Given their predicament, you'd think San Diego leaders would be heralding one or both proposals by Gov. Arnold Schwarzenegger and Senate President Pro Tem Don Perata to place water bond measures on the February ballot.
They are not. San Diego officials say that neither plan does much for their customers. The governor's $9 billion blueprint depends largely on reservoirs. Perata's $5.8 billion plan offers a broader vision, but doesn't facilitate a process for smarter conveyance of water through the Delta.
"Storage without a way to get the water is useless," says Jim Bond, the mayor of Encinitas and a member of the San Diego Water Authority.
He's right. And that's one reason state leaders need to take a breath, stop the dueling press conferences and drill down on the real challenges California faces in sustaining its water supplies.
A special Assembly hearing on Thursday provided a helpful reality check. Experts showed how various regions of the state face unique water problems -- ones that cannot be addressed by two or three large infrastructure projects.
"There's a need for a much bigger view ... a systematic view," said Jay Lund, an engineering professor from the University of California, Davis.

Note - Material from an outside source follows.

Column: 12859_2017_1467_MOESM1_ESM.xlsx-Module_2-miRNA_sponges_1213; 12859_2017_1467_MOESM1_ESM.xlsx-Module_2-Unnamed_4
Genes (1205): AASS, ABCA1, ABCA10, ABCA5, ABCA8, ABCA9, ABCB1, ABCB5, ABCC9, ABCD2, ABHD6, ABI3BP, ABLIM1, ACACB, ACAD11, ACADL, ACADS, ACO1, ACSBG1, ACSL4, ACSM5, ACSS2, ACVR1C, ACVR2A, ACVRL1, ADAM33, ADAMTS1, ADAMTS18, ADAMTS3, ADAMTS5, ADAMTS9, ADAMTSL4, ADD1, ADD3, ADGRA2, ADGRB3, ADGRD1, ADGRF5, ADGRL2, ADGRL3, ADGRL4, ADH1B, ADH4, ADH5, ADIPOQ, ADM, ADPRH, ADRA1B, ADRB1, ADRB2, AFAP1L1, AFF1, AGMO, AGO4, AHNAK, AIFM2, AK3, AKAP12, AKAP19, AKAP7, ALAD, ALDH1A1, ALDH1A2, ALKAL2, AMOTL1, AMOTL2, AMT, ANGPT1, ANGPTL1, ANGPTL2, ANGPTL5, ANGPTL7, ANK2, ANKDD1A, ANKMY2, ANKRD29, ANKRD53, ANO3, ANO6, ANTXR2, AOC3, AOX1, APCDD1, AQP1, ARAP3, ARHGAP10, ARHGAP20, ARHGAP21, ARHGAP23, ARHGAP24, ARHGAP31, ARHGAP42, ARHGAP6, ARHGEF10, ARHGEF15, ARHGEF4, ARHGEF40, ARHGEF6, ARHGEF7, ARID4A, ARID5B, ARL4A, ARRB1, ARRDC4, ASB1, ASPNAT, ATG14, ATOH8, ATP1A2, ATP1B2, ATP2B4, ATP8B4, ATXN1L, AVPR1A, AVPR2, B3GALT1, B3GALT2, B4GALT6, BCL2L2, BCL6, BHLHE41, BHMT2, BLCAP, BLTP1, BMP2, BMP3, BMP6, BMPER, BMPR2, BNIP2, BOC, BTBD7, BTNL9, C10orf90, C14orf180, C19orf12, C1QTNF1, C1QTNF7, C1QTNF9, C22orf39, C2CD2, C6, C6orf120, CA3, CACHD1, CADM3, CALB2, CALCOCO1, CALD1, CALN1, CAPN3, CARD6, CASQ2, CAT, CAV1, CAV2, CAVIN1, CAVIN2, CBX6, CBX7, CCDC141, CCDC152, CCDC178, CCDC3, CCDC50, CCDC69, CCDC80, CCDC82, CCDC85A, CCL16, CCM2L, CCND2, CCNDBP1, CCNG1, CD200, CD209, CD300LG, CD302, CD34, CD36, CD93, CD99L2, CDADC1, CDC14B, CDC42EP2, CDH13, CDH23, CDH5, CDKN1C, CDO1, CELF2, CEP68, CEP85L, CERT1, CES2, CFL2, CHL1, CHRDL1, CHST3, CHST7, CITED2, CLASP1, CLCN4, CLCN6, CLDN11, CLDN5, CLEC1A, CLIC2, CLIC5, CLIP4, CLMP, CNKSR2, CNN1, CNRIP1, CNTFR, COBLL1, COL14A1, COL6A6, COLGALT2, CORO2B, CPEB1, CPED1, CPNE8, CREB5, CREBL2, CREBRF, CRHBP, CRIM1, CRTAC1, CRTAP, CRY2, CRYBG3, CSF1, CSGALNACT1, CSRNP1, CTDSP2, CTIF, CTTNBP2, CUBN, CX3CL1, CXCL12, CXCL14, CXCL2, CXCR2, CYB5R3, CYBRD1, CYGB, CYP26B1, CYP2U1, CYP3A4, CYP46A1, CYP7A1, CYRIA, CYTH3, CYYR1, CZIB, DAAM2, DAB2, DAB2IP, DACT2, DBX2, DCN, DCP1A, DCUN1D3, DDIT4L, DDX3X, DEFB132, DENND2C, DENND5A, DENND5B, DEPP1, DES, DGAT2, DHRS12, DIAPH2, DIP2C, DIPK1A, DIPK2B, DIXDC1, DLC1, DLGAP2, DLL1, DLL4, DMRT2, DMRT3, DMTN, DMXL1, DNAAF9, DNAJB4, DNAJC18, DNAJC27, DNER, DOC2B, DOCK4, DOCK9, DORIP1, DPT, DPY19L2, DPYD, DPYSL2, DSE, DSEL, DST, DTWD1, DTX1, DUSP1, DUSP3, DUSP6, EBF1, EBF2, EBF3, ECHDC1, ECHDC3, ECM2, EDA, EDNRB, EEA1, EEPD1, EFCAB14, EFEMP1, EFNB1, EFNB2, EGFLAM, EGFR, EGR1, EGR3, EHBP1, EHD2, EIF4E3, ELK3, ELMOD3, EMCN, EMILIN2, EMP1, EMX2, ENDOU, EOGT, EPAS1, EPB41L2, EPDR1, EPHA2, EPHA4, EPHB1, EPS15, EPS8, ERAP1, ERG, ERICH4, ERVFRD-1, ESAM, ESR2, ESYT1, ETS1, ETS2, EVI5, EZH1, F3, F8, FAM107A, FAM110D, FAM135A, FAM13A, FAM13C, FAM149A, FAM168B, FAM171A1, FAM180B, FAM219B, FAM228A, FAM43A, FAM76A, FAM89A, FAT2, FAT4, FAXDC2, FBLN5, FBXL17, FBXL3, FBXL5, FBXO17, FBXO31, FBXO33, FBXW7, FERMT2, FEZ1, FGD4, FGF1, FGF2, FGF7, FGF9, FGL2, FHIP2A, FHL1, FHL5, FHOD3, FIGN, FILIP1, FLI1, FLNC, FLRT2, FLT1, FMNL2, FMO2, FNDC4, FNIP2, FOS, FOSB, FOXN3, FOXO1, FOXO4, FOXP2, FREM1, FRMD1, FRMD3, FRMD4A, FRMPD4, FRY, FXYD6, FYCO1, FYRD1, FZD4, GAB3, GABARAPL1, GABRA2, GABRE, GALNT15, GALNT8, GALR1, GARRE1, GAS1, GATA6, GCNT4, GCOM1, GDF10, GDF5, GDPD5, GFAP, GFOD1, GFRA2, GHR, GID4, GIMAP4, GIMAP5, GIMAP6, GIMAP8, GIPC2, GIT2, GLDN, GLYAT, GLYCTK, GNAI1, GNAL, GNE, GNG2, GPAM, GPAT3, GPD1, GPER1, GPIHBP1, GPLD1, GPR12, GPR146, GPR17, GPRASP1, GPRASP2, GPRC5B, GPX3, GRIA1, GRID1, GRIN2B, GRK3, GRK5, GSTM5, GUCY1A1, GULP1, GYG2, GYPC, GYPE, GYS2, H6PD, HABP4, HADHA, HAND2, HAS3, HBEGF, HBP1, HCAR2, HCAR3, HCFC2, HDAC4, HEPACAM, HEPN1, HFM1, HGF, HIF3A, HIPK3, HLF, HOGA1, HOOK3, HOXA10, HOXA3, HOXA4, HOXA7, HOXA9, HPSE2, HRCT1, HSD17B11, HSD17B13, HSPA12A, HSPA12B, HSPB6, HSPB7, HTR2A, HTR4, HYAL1, HYCC1, ID1, ID4, IFNGR1, IGF1, IGSF10, IHO1, IKZF4, IL15RA, IL17D, IL33, IMMP2L, INHBB, INKA2, INMT, INPP5K, INSYN2B, IQSEC1, IQSEC3, IRAK2, IRS2, ISM1, ITGA9, ITIH5, ITM2A, ITM2B, ITSN1, JADE1, JAG1, JAK1, JAM3, JAZF1, JUN, KALRN, KANK1, KANK2, KAT2B, KATNAL1, KCNAB1, KCNB1, KCNE1, KCNIP2, KCNJ16, KCNJ2, KCNJ8, KCNT2, KCTD12, KDR, KIAA0408, KIAA1614, KIF13A, KIF17, KIF26A, KL, KLB, KLF10, KLF11, KLF13, KLF15, KLF2, KLF4, KLF6, KLF9, KLHDC1, KLHL21, KLHL29, KLHL3, KLHL30, KLHL31, KSR1, KY, L3MBTL4, LAMA4, LAMC1, LARP6, LATS2, LCA5, LCN10, LDB2, LDB3, LEP, LEPR, LEPROT, LETMD1, LGI4, LGR4, LHCGR, LHFPL6, LHX6, LIFR, LIMA1, LIMS2, LMO2, LMO3, LMOD1, LMX1A, LONRF1, LOXL4, LPAR1, LPCAT2, LPIN1, LPL, LRCH1, LRCH2, LRP1, LRP1B, LRP4, LRRC2, LRRC34, LRRC8C, LRRN3, LRRN4CL, LRRTM2, LURAP1, LUZP1, LVRN, LYNX1, LYVE1, MAB21L1, MAF, MAFK, MAGI1, MAMDC2, MAML2, MAN2A2, MAOA, MAP1LC3B, MAP1LC3C, MAP3K3, MAP3K5, MAP3K8, MAP7D3, MASP1, MATN2, MBNL1, MBNL2, MBNL3, MCAM, MCC, MCTP1, MDFIC, MECOM, MECP2, MEDAG, MEF2C, MEIS1, MEIS2, MEOX1, MEOX2, MEST, MET, MFAP4, MFNG, MGAT3, MGLL, MICU3, MITF, MKNK1, MLXIPL, MLYCD, MME, MMP28, MMRN1, MMRN2, MOB3B, MOB3C, MOCS1, MPDZ, MPHOSPH8, MPL, MPPED2, MPRIP, MPZ, MRAS, MRC1, MRGPRF, MSRA, MSRB3, MSX1, MTFR1L, MTMR10, MTMR9, MTURN, MTUS1, MXRA7, MYCBP2, MYCT1, MYEOV, MYH11, MYL9, MYLK, MYOC, MYOCD, MYRIP, N4BP2L1, NAALAD2, NATD1, NCALD, NCOA1, NDEL1, NDN, NDNF, NDRG2, NECAB1, NEDD9, NEK9, NEXN, NFAT5, NFIB, NFIX, NGFR, NIBAN1, NIPSNAP3B, NLGN1, NLRP1, NMNAT2, NMT2, NMUR1, NNAT, NOD1, NODAL, NOTCH4, NOVA1, NPHP3, NPR1, NPY2R, NR3C1, NR3C2, NR5A2, NRG2, NRIP2, NRN1, NRP1, NTRK2, NWD2, NYAP1, OAF, OGN, OLFML1, OLFML2A, OSBPL1A, OSR1, P2RX6, P2RY14, P3H2, PABIR1, PAFAH1B1, PALM, PALM2AKAP2, PAMR1, PAPPA2, PARM1, PCARE, PCDH11Y, PCDH18, PCDH19, PCDH9, PCDHGA3, PCDHGA9, PCDHGB6, PCDHGB7, PCGF5, PCK1, PCNX1, PCSK5, PCYOX1, PDE11A, PDE1A, PDE1B, PDE1C, PDE2A, PDE3B, PDE7B, PDGFD, PDGFRA, PDK4, PDZD2, PDZRN3, PEAK1, PEAR1, PECAM1, PELI1, PELI2, PER1, PFKFB3, PGAP4, PGM5, PHACTR2, PHF24, PHLDA3, PHLDB1, PHLDB2, PHYHIP, PID1, PIGZ, PIK3R1, PINK1, PIP4P2, PIWIL2, PJA1, PKD2, PKDCC, PKHD1L1, PKNOX2, PLA2R1, PLAGL1, PLCL2, PLCXD3, PLD1, PLEKHF1, PLEKHH2, PLEKHM1, PLEKHM3, PLIN1, PLIN4, PLPP3, PLPP7, PLS3, PLSCR4, PLXNA4, PM20D1, PNMA8B, PNPLA2, PNRC1, POU6F1, PPARA, PPARGC1A, PPM1F, PPP1R12B, PPP1R16B, PPP1R1A, PPP1R3G, PRCD, PRDM16, PRDM8, PRELP, PRICKLE2, PRIMA1, PRKAA1, PRKAR2B, PRKCA, PRKD1, PRKN, PRNP, PROCR, PROK1, PROS1, PROX1, PRRG1, PRRG3, PRRT4, PRSS12, PRUNE2, PRXL2C, PTCH1, PTCHD1, PTEN, PTGDR, PTGDR2, PTGER3, PTGER4, PTGFR, PTGIS, PTPN14, PTPN21, PTPRB, PTPRG, PTPRM, PXDC1, QKI, RAB11FIP2, RAB6B, RAPGEF2, RAPGEF3, RASA3, RASD1, RASL12, RASSF8, RBFOX2, RBMS1, RBMS2, RBMS3, RBPMS, RBPMS2, RCAN2, RCBTB2, RECK, RELN, REV3L, RFTN2, RGL1, RGMA, RGS6, RGS7BP, RHOJ, RIMKLB, RIMS3, RNASE4, RND3, RNF112, RNF125, RNF145, RNF150, RNF180, RNF217, RNF38, ROBO4, ROR1, RPS6KA2, RPS6KA3, RRAGD, RRAS2, RSPO3, RUNDC3B, RUNX1T1, RUSC2, RYR3, S100B, S1PR1, SAA2, SAMD4A, SAP30L, SASH1, SATB1, SAV1, SBDS, SBF2, SCARA5, SCARF1, SCHIP1, SCN11A, SCN2B, SCN3A, SCN3B, SCN4A, SCN4B, SCN5A, SCN9A, SEC14L1, SEC31B, SECISBP2L, SEMA3A, SEMA3D, SEMA3G, SEMA6A, SEMA6D, SERINC1, SERTM1, SESN1, SFRP1, SGCG, SGK2, SH3BGRL2, SH3BP5, SH3D19, SH3GLB1, SH3TC2, SHE, SHISA3, SHMT1, SHOX, SHROOM4, SIDT2, SIK2, SIRPA, SKAP2, SKI, SKIDA1, SLC12A4, SLC12A6, SLC14A1, SLC16A12, SLC16A2, SLC16A7, SLC17A7, SLC19A3, SLC1A7, SLC22A3, SLC25A25, SLC25A26, SLC25A27, SLC25A30, SLC25A34, SLC26A4, SLC26A7, SLC27A1, SLC29A4, SLC2A4, SLC35G1, SLC4A4, SLC60A1, SLC6A2, SLC9A6, SLC9A9, SLCO1C1, SLCO3A1, SLITRK2, SLITRK3, SMAD4, SMAD9, SMIM10, SMIM3, SMOC1, SMYD1, SMYD4, SNCA, SNCAIP, SNRK, SNTB2, SNX1, SNX21, SOBP, SOCS2, SOCS5, SOD2, SOD3, SORBS1, SOX17, SOX5, SOX6, SOX7, SPART, SPRY1, SPRY2, SPTBN1, SRL, SRPX, SSPN, SSTR1, ST3GAL3, ST6GALNAC3, ST6GALNAC6, STARD13, STARD8, STAT5A, STAT5B, STON1, STX11, STX12, STX7, STXBP1, STXBP6, SUCLA2, SV2B, SVEP1, SWAP70, SYDE1, SYN2, SYNE1, SYNM, SYNPO, SYNPO2, SYT15, TACC1, TACR1, TAFA1, TAL1, TAMALIN, TANGO6, TBC1D2B, TBC1D4, TBX15, TCEAL7, TCF15, TCF21, TCF4, TCF7L2, TCN2, TDRD10, TEAD1, TEF, TEK, TENM1, TFPI, TGFBR2, TGFBR3, THRA, THRB, THRSP, THSD7A, THSD7B, TINAGL1, TJP1, TK2, TLE4, TLL1, TLN2, TLR4, TM4SF18, TMBIM1, TMCC3, TMEM100, TMEM132C, TMEM140, TMEM178A, TMEM220, TMEM245, TMEM255A, TMEM37, TMEM43, TMEM47, TMOD1, TMOD2, TMT1A, TMTC1, TNFRSF10D, TNFRSF1B, TNFRSF8, TNFSF12, TNIP1, TNS1, TOM1L2, TPPP, TPRG1L, TRARG1, TRDN, TRHDE, TRMT9B, TRPC6, TRPM3, TRPM6, TSC1, TSC22D1, TSHZ1, TSHZ2, TSLP, TSPAN7, TSPYL2, TTC28, TTC33, TTC7B, TTLL10, TUB, TWIST2, TXNIP, UACA, UNC13C, USP25, USP44, UST, UTRN, UTS2B, VAMP2, VAMP3, VCL, VEGFD, VGLL3, VIP, VIT, VLDLR, VPS13C, VPS13D, VSIR, VSTM4, WASF2, WASF3, WBP4, WFIKKN2, WNT1, WNT10B, WNT11, WSCD1, WSCD2, XPA, XPNPEP2, YAP1, YPEL4, ZBTB20, ZBTB4, ZBTB47, ZC3H12B, ZC3H12C, ZC3H6, ZCCHC24, ZDBF2, ZDHHC17, ZDHHC2, ZEB2, ZFAND5, ZFP2, ZFP36, ZFP36L1, ZFP36L2, ZHX3, ZNF106, ZNF25, ZNF423, ZNF502, ZNF559, ZNF677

The hearing also revealed how water diversions -- facilitated by state and federal projects -- have greatly reduced the amount of fresh water flowing through the Delta, particularly in dry years.
This provided an essential counterpoint to Assembly Minority Leader Mike Villines, who says that California is crazy to allow large volumes of fresh water to flow through the Delta, "totally wasted." If California were to capture every last drop that flows into the Delta, it would doom this already damaged estuary, just as the Soviet Union destroyed the Aral Sea.
Are there answers to California's water woes? Yes, and they lie in increased urban water conservation, water recycling, improved pricing of farm water (to encourage efficiency), groundwater banking and short and long-term fixes to the Delta. The state's toolbox shouldn't exclude new reservoirs, but as Lund noted Thursday: "We have to be careful where we add surface storage to provide the greatest utility to the system."
In other words, state leaders must start with this question: "What problems are we trying to fix?" instead of, "What groups are we trying to satisfy?" The sooner they get their priorities straight, the sooner California will be prepared to handle the next drought -- and the next federal court decision.